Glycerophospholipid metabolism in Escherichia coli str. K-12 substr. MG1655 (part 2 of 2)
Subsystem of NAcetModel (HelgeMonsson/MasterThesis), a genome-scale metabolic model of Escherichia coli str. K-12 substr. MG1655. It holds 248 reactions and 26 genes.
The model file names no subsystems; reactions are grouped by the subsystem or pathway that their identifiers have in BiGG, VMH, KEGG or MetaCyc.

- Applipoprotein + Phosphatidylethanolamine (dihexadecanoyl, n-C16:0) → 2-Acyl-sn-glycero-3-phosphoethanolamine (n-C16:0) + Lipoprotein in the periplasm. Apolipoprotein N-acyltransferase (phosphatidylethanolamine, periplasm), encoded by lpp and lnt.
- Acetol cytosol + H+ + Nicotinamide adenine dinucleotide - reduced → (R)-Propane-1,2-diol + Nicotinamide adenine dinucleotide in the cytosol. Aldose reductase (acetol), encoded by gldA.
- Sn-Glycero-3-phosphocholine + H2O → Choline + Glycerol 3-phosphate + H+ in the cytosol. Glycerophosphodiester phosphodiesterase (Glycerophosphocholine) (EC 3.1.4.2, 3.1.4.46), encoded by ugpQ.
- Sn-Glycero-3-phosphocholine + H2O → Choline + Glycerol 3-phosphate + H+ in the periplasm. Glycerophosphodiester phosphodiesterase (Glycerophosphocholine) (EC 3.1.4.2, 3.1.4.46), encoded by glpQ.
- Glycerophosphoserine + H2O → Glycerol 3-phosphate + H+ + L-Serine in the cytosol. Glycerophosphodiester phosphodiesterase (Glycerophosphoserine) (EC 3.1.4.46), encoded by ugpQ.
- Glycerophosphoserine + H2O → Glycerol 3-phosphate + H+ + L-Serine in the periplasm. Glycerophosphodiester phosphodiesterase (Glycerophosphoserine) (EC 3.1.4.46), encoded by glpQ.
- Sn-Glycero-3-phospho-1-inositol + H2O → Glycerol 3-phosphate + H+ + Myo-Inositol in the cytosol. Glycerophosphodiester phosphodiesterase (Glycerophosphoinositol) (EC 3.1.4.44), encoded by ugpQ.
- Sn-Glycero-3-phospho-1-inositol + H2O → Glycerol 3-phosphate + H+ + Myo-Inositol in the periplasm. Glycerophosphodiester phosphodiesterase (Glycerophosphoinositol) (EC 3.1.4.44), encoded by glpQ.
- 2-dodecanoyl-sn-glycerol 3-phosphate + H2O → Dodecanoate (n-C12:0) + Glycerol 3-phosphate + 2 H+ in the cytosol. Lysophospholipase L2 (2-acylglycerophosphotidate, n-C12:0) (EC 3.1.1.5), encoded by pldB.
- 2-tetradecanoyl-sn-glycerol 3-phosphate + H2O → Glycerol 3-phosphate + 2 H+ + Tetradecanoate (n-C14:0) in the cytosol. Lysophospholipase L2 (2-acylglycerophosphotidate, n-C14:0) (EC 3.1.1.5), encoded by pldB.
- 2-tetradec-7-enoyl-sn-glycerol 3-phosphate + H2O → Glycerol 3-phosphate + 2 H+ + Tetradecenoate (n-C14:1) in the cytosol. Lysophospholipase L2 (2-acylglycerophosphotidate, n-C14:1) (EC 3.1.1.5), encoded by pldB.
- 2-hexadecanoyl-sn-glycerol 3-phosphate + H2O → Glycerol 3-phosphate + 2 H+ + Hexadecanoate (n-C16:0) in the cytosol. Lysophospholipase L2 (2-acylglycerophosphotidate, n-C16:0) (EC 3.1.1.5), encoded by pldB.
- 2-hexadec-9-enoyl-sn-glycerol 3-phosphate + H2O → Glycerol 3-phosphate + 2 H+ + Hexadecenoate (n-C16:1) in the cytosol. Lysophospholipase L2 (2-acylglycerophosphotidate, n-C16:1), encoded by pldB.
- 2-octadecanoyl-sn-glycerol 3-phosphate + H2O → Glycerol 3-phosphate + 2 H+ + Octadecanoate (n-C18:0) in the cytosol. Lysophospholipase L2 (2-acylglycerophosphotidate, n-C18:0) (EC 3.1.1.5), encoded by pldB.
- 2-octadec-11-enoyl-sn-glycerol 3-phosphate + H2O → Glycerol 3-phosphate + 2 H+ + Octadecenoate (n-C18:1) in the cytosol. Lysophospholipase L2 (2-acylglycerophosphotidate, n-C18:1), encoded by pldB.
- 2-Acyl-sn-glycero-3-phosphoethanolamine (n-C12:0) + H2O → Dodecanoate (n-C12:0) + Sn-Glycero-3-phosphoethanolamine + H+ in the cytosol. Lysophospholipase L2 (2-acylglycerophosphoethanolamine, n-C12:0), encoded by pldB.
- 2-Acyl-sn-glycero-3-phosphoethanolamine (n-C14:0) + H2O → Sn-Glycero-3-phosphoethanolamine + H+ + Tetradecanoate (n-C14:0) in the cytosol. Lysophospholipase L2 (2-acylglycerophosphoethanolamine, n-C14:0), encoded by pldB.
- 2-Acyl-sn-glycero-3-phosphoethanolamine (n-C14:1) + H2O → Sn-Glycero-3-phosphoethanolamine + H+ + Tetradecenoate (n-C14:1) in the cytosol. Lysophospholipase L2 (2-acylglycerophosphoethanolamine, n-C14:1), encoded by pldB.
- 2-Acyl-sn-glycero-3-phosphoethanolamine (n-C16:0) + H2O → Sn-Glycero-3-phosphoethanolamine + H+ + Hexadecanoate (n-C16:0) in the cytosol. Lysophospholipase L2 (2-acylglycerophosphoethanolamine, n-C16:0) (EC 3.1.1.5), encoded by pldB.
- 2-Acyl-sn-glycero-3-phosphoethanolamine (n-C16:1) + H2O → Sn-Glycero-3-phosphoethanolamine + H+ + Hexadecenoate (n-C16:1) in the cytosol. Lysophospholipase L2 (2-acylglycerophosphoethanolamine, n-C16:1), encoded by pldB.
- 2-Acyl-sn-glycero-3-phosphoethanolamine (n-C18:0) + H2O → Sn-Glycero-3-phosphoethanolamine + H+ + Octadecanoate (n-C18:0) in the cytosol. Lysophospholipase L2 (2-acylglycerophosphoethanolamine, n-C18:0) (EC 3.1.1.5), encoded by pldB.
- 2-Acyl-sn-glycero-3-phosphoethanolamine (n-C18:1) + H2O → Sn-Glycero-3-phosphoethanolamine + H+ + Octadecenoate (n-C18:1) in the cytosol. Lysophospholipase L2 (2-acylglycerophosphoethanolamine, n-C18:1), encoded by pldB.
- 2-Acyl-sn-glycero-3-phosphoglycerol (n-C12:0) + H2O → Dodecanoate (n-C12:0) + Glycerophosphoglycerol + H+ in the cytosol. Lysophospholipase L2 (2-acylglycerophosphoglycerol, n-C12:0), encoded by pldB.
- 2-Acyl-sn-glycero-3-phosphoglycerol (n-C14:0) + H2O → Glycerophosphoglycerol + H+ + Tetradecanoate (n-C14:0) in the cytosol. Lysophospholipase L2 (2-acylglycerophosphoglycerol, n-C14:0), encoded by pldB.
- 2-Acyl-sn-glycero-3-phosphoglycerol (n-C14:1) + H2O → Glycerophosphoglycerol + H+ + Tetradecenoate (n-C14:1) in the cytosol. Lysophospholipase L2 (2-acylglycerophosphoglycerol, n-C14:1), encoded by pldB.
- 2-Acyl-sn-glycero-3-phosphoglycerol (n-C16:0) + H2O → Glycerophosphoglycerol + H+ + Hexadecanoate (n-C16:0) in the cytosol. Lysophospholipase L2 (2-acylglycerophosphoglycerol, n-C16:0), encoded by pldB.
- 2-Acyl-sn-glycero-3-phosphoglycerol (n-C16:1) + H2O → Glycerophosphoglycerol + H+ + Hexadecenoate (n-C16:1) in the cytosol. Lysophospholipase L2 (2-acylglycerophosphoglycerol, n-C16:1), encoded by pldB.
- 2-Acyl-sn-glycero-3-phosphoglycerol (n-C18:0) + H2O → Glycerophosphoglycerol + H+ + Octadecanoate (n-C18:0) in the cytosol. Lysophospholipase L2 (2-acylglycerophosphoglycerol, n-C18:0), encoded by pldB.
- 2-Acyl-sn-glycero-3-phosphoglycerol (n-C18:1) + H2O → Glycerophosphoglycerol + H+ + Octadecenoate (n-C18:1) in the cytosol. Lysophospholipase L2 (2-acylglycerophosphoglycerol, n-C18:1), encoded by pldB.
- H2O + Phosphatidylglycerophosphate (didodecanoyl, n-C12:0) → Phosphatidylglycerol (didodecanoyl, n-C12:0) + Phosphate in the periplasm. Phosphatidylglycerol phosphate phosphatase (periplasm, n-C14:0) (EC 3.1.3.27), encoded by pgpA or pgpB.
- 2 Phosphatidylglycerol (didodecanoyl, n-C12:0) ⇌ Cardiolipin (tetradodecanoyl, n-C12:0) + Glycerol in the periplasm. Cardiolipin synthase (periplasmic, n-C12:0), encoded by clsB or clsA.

:: What to do ::
A bare number is all that is asked for: the count of lines above that include "Octadecenoate".

:: Exercise response ::
3